Ariel Sharon offered a state on 42 per cent of the 80 per cent of 22 per cent of their homeland. Jewish settlements on the lands occupied since the war of 1967 have increased four-fold. There are now 350,000 of them in the West Bank and East Jerusalem.

Hamas won a landslide victory in the election to the Palestine Legislative Council on January 25, 2006 bagging 74 of the 132 seats to Fatah’s 45. A year later, when the two formed a government of national unity, the US and Israel insisted on Hamas’ ouster. The coalition broke up. A crippling embargo was imposed rendering it impossible for Hamas to govern Gaza.
The US initiated talks in July 2013, in which Mahmoud Abbas, Fatah’s leader, made vital concessions. But Israel demanded “complete control” over the occupied territories. He decided to heal the rift.
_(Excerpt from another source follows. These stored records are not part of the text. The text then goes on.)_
Organism: Drosophila melanogaster
Source: Gene Ontology annotations
Aspect: biological process
Evidence codes: IMP mutant phenotype

Genes annotated directly (7):
- bnl (branchless): involved in, IMP PMID:8978613
- btl (breathless): involved in, IMP PMID:15848387; IMP PMID:16831830; IMP PMID:8625828; IMP PMID:8918892
- dmt (dalmatian): involved in, IMP PMID:15848387
- Gyc76C (Guanylyl cyclase at 76C): involved in, IMP PMID:15848387
- Mkp3 (Mitogen-activated protein kinase phosphatase 3): involved in, IMP PMID:16831830
- pnt (pointed): involved in, IMP PMID:15848387
- put (punt): involved in, IMP PMID:12015974

GO term: primary branching, open tracheal system
Formation of primary branches in the open tracheal system. These form from small groups of cells that migrate out at specific positions, organizing into tubes as they migrate. An example of this is found in Drosophila melanogaster.
Identifier: GO:0007428
Synonyms: primary tracheal branching
Parent terms: is a branching involved in open tracheal system development
Organism: Homo sapiens
Source: Harmonizome dataset HPO Gene-Disease Associations
Set type: phenotype
Association: gene-phenotype associations by mapping disease genes to disease phenotypes
Measurement: association by data aggregation

Genes (10):
ASAH1, NOP56, OPTN, RMND1, SH3TC2, SLC52A2, SLC52A3, SMN1, TSPYL1, UBA1

Gene list: tongue fasciculations
Fasciculations or fibrillation affecting the tongue muscle. (Human Phenotype Ontology, HP_0001308)
Link: http://compbio.charite.de/hpoweb/showterm?id=HP:0001308
Organism: Saccharomyces cerevisiae
Source: YeastEnrichr library GO Biological Process 2018
Set type: genes annotated to a Gene Ontology biological process

Genes (10):
TPO4 HNM1 TPC1 TPO1 SAM3 FAA1 FAA4 RSB1 UGA4 DUR3

Gene list: organic cation transport (GO:0015695)
Organism: Mus musculus
Source: MSigDB 2026.2.Mm, Mammalian Phenotype Ontology

Members (90):
- Cox7a2l (cytochrome c oxidase subunit 7A2 like)
- Smtnl1 (smoothelin-like 1)
- Lcorl (ligand dependent nuclear receptor corepressor-like)
- Pnpla8 (patatin-like phospholipase domain containing 8)
- Bex1 (brain expressed X-linked 1)
- Npl (N-acetylneuraminate pyruvate lyase)
- Mrln (myoregulin)
- Il6 (interleukin 6)
- Hadha (hydroxyacyl-CoA dehydrogenase trifunctional multienzyme complex subunit alpha)
- Gnao1 (guanine nucleotide binding protein, alpha O)
- Mlxip (MLX interacting protein)
- Il10 (interleukin 10)
- Actn3 (actinin alpha 3)
- Chst14 (carbohydrate sulfotransferase 14)
- Mss51 (MSS51 mitochondrial translational activator)
- Jsrp1 (junctional sarcoplasmic reticulum protein 1)
- Fhl1 (four and a half LIM domains 1)
- Slc6a8 (solute carrier family 6 (neurotransmitter transporter, creatine), member 8)
- Cap2 (cyclase associated actin cytoskeleton regulatory protein 2)
- Nebl (nebulette)
- Orm1 (orosomucoid 1)
- Vgll2 (vestigial like family member 2)
- Slc25a25 (solute carrier family 25 (mitochondrial carrier, phosphate carrier), member 25)
- Cdk5rap1 (CDK5 regulatory subunit associated protein 1)
- Calm1 (calmodulin 1)
- Neu2 (neuraminidase 2)
- Ache (acetylcholinesterase)
- Dhtkd1 (dehydrogenase E1 and transketolase domain containing 1)
- Dmd (dystrophin, muscular dystrophy)
- Col13a1 (collagen, type XIII, alpha 1)
- Eef1d (eukaryotic translation elongation factor 1 delta)
- Lmna (lamin A)
- Slc18a3 (solute carrier family 18 (vesicular monoamine), member 3)
- Adrb2 (adrenergic receptor, beta 2)
- Dcaf6 (DDB1 and CUL4 associated factor 6)
- Sprtn (SprT-like N-terminal domain)
- Adck2 (aarF domain containing kinase 2)
- Chchd10 (coiled-coil-helix-coiled-coil-helix domain containing 10)
- Des (desmin)
- D830005E20Rik
- Acss1 (acyl-CoA synthetase short-chain family member 1)
- Sco2 (SCO2 cytochrome c oxidase assembly protein)
- Pus1 (pseudouridine synthase 1)
- Slc6a6 (solute carrier family 6 (neurotransmitter transporter, taurine), member 6)
- Mybpc2 (myosin binding protein C, fast-type)
- Mettl21c (methyltransferase 21C, AARS1 lysine)
- Ark2n (arkadia (RNF111) N-terminal like PKA signaling regulator 2N)
- Pfkm (phosphofructokinase, muscle)
- Ank1 (ankyrin 1, erythroid)
- Ppargc1b (peroxisome proliferative activated receptor, gamma, coactivator 1 beta)
- Ttn (titin)
- Ccr5 (C-C motif chemokine receptor 5)
- Cacna1c (calcium channel, voltage-dependent, L type, alpha 1C subunit)
- Mcu (mitochondrial calcium uniporter)
- Kcnj11 (potassium inwardly rectifying channel, subfamily J, member 11)
- Echs1 (enoyl Coenzyme A hydratase, short chain, 1, mitochondrial)
- Piezo1 (piezo-type mechanosensitive ion channel component 1)
- Cav1 (caveolin 1, caveolae protein)
- Nln (neurolysin (metallopeptidase M3 family))
- Pacsin2 (protein kinase C and casein kinase substrate in neurons 2)
- Selenon (selenoprotein N)
- Prkab2 (protein kinase, AMP-activated, beta 2 non-catalytic subunit)
- Ctcf (CCCTC-binding factor)
- Ostn (osteocrin)
- Coa8 (cytochrome c oxidase assembly factor 8)
- Apln (apelin)
- Bub1b (BUB1B, mitotic checkpoint serine/threonine kinase)
- Agl (amylo-1,6-glucosidase, 4-alpha-glucanotransferase)
- Hba-a1 (hemoglobin alpha, adult chain 1)
- Myoz1 (myozenin 1)
- Coq8a (coenzyme Q8A)
- Ncoa3 (nuclear receptor coactivator 3)
- Aplnr (apelin receptor)
- Sgcd (sarcoglycan, delta (dystrophin-associated glycoprotein))
- Mterf2 (mitochondrial transcription termination factor 2)
- Pygm (muscle glycogen phosphorylase)
- Mtmr14 (myotubularin related protein 14)
- Robo4 (roundabout guidance receptor 4)
- Cav2 (caveolin 2)
- Slc25a4 (solute carrier family 25 (mitochondrial carrier, adenine nucleotide translocator), member 4)
- Cacna1s (calcium channel, voltage-dependent, L type, alpha 1S subunit)
- Slc16a3 (solute carrier family 16 (monocarboxylic acid transporters), member 3)
- Mir92b (microRNA 92b)
- Ppard (peroxisome proliferator activator receptor delta)
- Cd163 (CD163 antigen)
- Orai1 (ORAI calcium release-activated calcium modulator 1)
- Tmem241
- Aldh2 (aldehyde dehydrogenase 2, mitochondrial)
- Gyg1 (glycogenin 1)
- Syne1 (spectrin repeat containing, nuclear envelope 1)

Gene list: MP_ABNORMAL_EXERCISE_ENDURANCE
improved or impaired performance during controlled physical activity
Exact source: MP:0002332
Gene list: mvk
Organism: Homo sapiens
Source: Harmonizome dataset GeneRIF Biological Term Annotations
Set type: biological term
Association: gene-biological term associations from literature-supported statements describing functions of genes
Measurement: association by literature curation
mevalonate kinase. This gene encodes the peroxisomal enzyme mevalonate kinase. Mevalonate is a key intermediate, and mevalonate kinase a key early enzyme, in isoprenoid and sterol synthesis. Mevalonate kinase deficiency caused by mutation of this gene results in mevalonic aciduria, a disease characterized psychomotor retardation, failure to thrive, hepatosplenomegaly, anemia and recurrent febrile crises. Defects in this gene also cause hyperimmunoglobulinaemia D and periodic fever syndrome, a disorder characterized by recurrent episodes of fever associated with lymphadenopathy, arthralgia, gastrointestinal dismay and skin rash. Alternative splicing results in multiple transcript variants. [provided by RefSeq, Jul 2014] (NCBI Entrez Gene Database, 4598)

Genes (3):
MVK, TNFRSF1A, NLRP3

On April 23, 2014 Fatah and Hamas agreed to set up a government of technocrats headed by Abbas and to hold presidential and legislative elections within six months. Netanyahu immediately declared that Abbas “must choose. Does he want reconciliation with Hamas or peace with Israel?” He himself forged a coalition with Right-wing parties such as Naftali Bennett’s Jewish Home.
In May, Israeli forces killed two Palestinian youths. In reprisal, Hamas allegedly abducted three young Israeli settlers. An “incremental genocide” by Israel followed, to use the Israeli scholar Ilan Pappe’s words. The US endorsed Israel’s stand in September 2010 that the Palestinians must recognise Israel as a Jewish state. Archival disclosures by Ahron Bregman in his book Cursed Victory show that the US was never a mediator. Then President Bill Clinton told Prime Minister Ehud Barak, “I’ll back you… I’m your guy…” Israel’s nuclear arsenal was safe. Clinton showed his proposals to Israeli negotiators before presenting them to Yasser Arafat. The EU will not part company with the US on Israel.

But the Arab states were not particularly energetic in pressing Palestine’s case either. Israel’s foreign minister Abba Eban revealed in his memoirs Personal Witness that at Camp David, President Anwar Sadat “was thinking of Egyptian interests alone. His devotion to the Palestinian cause was perfunctory…”
The situation is far worse today as David Kirkpatrick reported in the New York Times recently from Cairo. Hamas, an offshoot of the Muslim Brotherhood, enjoys little support from leaders of the Arab states; with the exception of Qatar and Turkey. Iran’s support to Hamas is another factor.

Egypt leads “a new coalition of Arab states — including Saudi Arabia, the United Arab Emirates and Jordan — that has effectively lined up with Israel in its fight against Hamas, the Islamist movement that controls the Gaza Strip. That, in turn, may have contributed to the failure of the antagonists to reach a ceasefire even after more than three weeks of bloodshed”.
If that were all, one would despair of any future for the Palestinians. But there are avenues which promise results. One is Hamas’ renunciation of the rocket attacks which serve only to invite international censure. Instead, it could employ the tactics of peaceful protest so precisely enunciated by Gene Sharp in his books on The Politics of Non-Violent Action.

The most telling movement is BDS — Boycott, Disinvestment and Sanction — launched in July 2005 by 172 Palestinian civil society organisations. It calls for “non-violent punitive measures”. They include boycotts of Israel’s economy and institutions, withdrawal of foreign investment and sanctions against the state itself.